*** Opening of Listed records ***

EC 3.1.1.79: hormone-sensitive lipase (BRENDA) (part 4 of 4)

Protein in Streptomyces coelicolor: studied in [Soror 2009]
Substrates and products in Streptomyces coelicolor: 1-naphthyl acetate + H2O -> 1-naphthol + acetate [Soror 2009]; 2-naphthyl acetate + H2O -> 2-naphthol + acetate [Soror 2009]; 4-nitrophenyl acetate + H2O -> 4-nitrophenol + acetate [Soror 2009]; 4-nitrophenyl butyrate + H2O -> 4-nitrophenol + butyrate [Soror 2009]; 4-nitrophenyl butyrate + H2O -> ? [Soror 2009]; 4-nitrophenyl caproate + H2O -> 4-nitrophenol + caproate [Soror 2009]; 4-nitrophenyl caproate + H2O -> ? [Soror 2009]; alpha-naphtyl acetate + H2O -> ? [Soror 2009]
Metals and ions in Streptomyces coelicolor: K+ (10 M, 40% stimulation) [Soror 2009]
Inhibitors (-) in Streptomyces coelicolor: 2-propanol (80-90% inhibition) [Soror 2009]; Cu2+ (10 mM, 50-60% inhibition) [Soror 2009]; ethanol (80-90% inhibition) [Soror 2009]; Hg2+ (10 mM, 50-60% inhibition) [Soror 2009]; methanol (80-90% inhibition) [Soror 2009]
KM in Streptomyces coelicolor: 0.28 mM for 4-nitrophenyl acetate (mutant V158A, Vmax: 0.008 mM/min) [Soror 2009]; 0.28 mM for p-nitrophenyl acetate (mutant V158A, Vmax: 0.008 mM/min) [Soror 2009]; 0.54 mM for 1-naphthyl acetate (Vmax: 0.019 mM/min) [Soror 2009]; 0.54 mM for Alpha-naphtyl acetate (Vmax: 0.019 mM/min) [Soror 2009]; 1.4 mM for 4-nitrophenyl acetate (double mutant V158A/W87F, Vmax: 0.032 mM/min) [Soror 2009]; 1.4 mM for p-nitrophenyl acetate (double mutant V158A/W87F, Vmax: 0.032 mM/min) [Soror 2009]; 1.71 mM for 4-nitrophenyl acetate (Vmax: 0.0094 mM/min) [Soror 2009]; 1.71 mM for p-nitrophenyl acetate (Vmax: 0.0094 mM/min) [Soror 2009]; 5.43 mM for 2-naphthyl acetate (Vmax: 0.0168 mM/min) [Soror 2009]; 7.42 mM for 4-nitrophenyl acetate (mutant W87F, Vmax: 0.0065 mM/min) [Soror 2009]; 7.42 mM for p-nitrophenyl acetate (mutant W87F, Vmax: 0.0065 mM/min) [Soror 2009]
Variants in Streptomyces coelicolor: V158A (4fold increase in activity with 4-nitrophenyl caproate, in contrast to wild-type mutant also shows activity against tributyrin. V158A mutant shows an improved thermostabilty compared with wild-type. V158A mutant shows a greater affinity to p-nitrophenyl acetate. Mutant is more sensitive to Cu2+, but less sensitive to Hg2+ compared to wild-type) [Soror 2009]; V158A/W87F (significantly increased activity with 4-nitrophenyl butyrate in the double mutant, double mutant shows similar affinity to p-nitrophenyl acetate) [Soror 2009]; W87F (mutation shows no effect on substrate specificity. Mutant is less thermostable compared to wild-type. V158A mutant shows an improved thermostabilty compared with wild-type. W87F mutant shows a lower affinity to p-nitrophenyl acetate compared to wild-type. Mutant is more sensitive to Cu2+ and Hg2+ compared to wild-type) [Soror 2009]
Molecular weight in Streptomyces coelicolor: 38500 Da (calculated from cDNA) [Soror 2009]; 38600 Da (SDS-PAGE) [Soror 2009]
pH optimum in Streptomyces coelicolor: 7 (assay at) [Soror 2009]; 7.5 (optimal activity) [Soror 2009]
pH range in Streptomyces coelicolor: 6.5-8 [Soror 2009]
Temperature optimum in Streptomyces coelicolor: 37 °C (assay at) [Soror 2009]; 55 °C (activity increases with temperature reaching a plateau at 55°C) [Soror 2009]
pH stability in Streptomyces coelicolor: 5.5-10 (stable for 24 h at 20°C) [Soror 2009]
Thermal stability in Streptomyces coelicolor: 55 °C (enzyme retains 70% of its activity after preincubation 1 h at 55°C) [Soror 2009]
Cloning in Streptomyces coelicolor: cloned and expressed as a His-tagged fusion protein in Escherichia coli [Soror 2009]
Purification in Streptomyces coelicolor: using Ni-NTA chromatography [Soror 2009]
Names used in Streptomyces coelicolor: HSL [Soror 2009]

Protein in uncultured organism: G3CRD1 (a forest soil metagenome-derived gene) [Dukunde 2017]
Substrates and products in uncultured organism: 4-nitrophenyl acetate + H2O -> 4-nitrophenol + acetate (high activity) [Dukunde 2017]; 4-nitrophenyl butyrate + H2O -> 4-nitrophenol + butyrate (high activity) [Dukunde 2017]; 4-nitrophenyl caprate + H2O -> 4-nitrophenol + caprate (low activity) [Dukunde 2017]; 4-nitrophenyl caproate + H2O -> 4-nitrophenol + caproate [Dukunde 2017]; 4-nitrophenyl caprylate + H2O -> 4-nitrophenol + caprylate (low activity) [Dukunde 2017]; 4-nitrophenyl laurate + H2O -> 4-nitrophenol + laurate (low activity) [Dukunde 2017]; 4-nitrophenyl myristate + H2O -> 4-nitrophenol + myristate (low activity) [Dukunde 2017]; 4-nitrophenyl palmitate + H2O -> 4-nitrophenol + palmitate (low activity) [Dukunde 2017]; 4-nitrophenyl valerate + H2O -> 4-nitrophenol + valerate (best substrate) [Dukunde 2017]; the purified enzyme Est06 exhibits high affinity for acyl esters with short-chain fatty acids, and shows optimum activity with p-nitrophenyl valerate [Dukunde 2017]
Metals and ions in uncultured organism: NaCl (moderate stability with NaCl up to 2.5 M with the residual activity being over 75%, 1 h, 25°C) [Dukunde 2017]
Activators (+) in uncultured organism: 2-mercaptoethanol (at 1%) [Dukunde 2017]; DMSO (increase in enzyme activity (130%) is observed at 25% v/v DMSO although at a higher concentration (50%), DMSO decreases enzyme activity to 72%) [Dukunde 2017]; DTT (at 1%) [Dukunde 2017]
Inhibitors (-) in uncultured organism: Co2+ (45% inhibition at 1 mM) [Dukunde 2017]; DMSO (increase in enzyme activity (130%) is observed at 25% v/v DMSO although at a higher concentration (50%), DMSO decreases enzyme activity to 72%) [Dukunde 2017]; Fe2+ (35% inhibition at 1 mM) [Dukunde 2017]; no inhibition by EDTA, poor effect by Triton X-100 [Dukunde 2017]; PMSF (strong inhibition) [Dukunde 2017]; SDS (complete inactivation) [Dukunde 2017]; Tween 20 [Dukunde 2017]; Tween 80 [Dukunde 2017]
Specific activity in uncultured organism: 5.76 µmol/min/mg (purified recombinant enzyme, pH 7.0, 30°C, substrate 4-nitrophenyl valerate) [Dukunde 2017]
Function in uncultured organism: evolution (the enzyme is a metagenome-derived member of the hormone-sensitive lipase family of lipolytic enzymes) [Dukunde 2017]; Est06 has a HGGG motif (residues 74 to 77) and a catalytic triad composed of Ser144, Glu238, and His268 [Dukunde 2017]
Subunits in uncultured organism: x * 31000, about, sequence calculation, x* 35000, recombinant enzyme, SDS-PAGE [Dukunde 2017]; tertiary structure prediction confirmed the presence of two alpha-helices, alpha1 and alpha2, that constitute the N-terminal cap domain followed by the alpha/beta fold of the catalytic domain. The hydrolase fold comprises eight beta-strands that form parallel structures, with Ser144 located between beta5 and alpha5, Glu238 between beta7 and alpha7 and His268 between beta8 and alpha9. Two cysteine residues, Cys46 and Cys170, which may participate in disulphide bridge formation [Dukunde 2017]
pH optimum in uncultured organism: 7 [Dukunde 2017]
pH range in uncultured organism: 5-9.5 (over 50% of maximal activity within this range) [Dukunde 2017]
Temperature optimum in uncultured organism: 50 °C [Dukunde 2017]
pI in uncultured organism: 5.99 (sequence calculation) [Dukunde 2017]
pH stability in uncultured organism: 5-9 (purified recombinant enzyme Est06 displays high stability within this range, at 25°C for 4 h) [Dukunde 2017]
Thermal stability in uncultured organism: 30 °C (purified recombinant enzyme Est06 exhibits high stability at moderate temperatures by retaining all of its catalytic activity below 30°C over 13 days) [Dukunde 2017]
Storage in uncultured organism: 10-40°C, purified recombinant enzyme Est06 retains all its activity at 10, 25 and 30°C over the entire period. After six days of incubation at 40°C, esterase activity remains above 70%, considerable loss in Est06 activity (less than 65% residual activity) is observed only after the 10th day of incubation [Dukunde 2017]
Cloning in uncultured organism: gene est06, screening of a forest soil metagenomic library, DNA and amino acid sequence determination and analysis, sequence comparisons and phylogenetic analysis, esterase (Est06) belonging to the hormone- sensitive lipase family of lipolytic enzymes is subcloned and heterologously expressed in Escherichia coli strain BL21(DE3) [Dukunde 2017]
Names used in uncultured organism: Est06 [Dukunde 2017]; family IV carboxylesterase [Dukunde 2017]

*** Close of Listed records ***

Only the lines above that hold "ions" are wanted. Show every one of them.

Response —
Metals and ions in Streptomyces coelicolor: K+ (10 M, 40% stimulation) [Soror 2009]
Metals and ions in uncultured organism: NaCl (moderate stability with NaCl up to 2.5 M with the residual activity being over 75%, 1 h, 25°C) [Dukunde 2017]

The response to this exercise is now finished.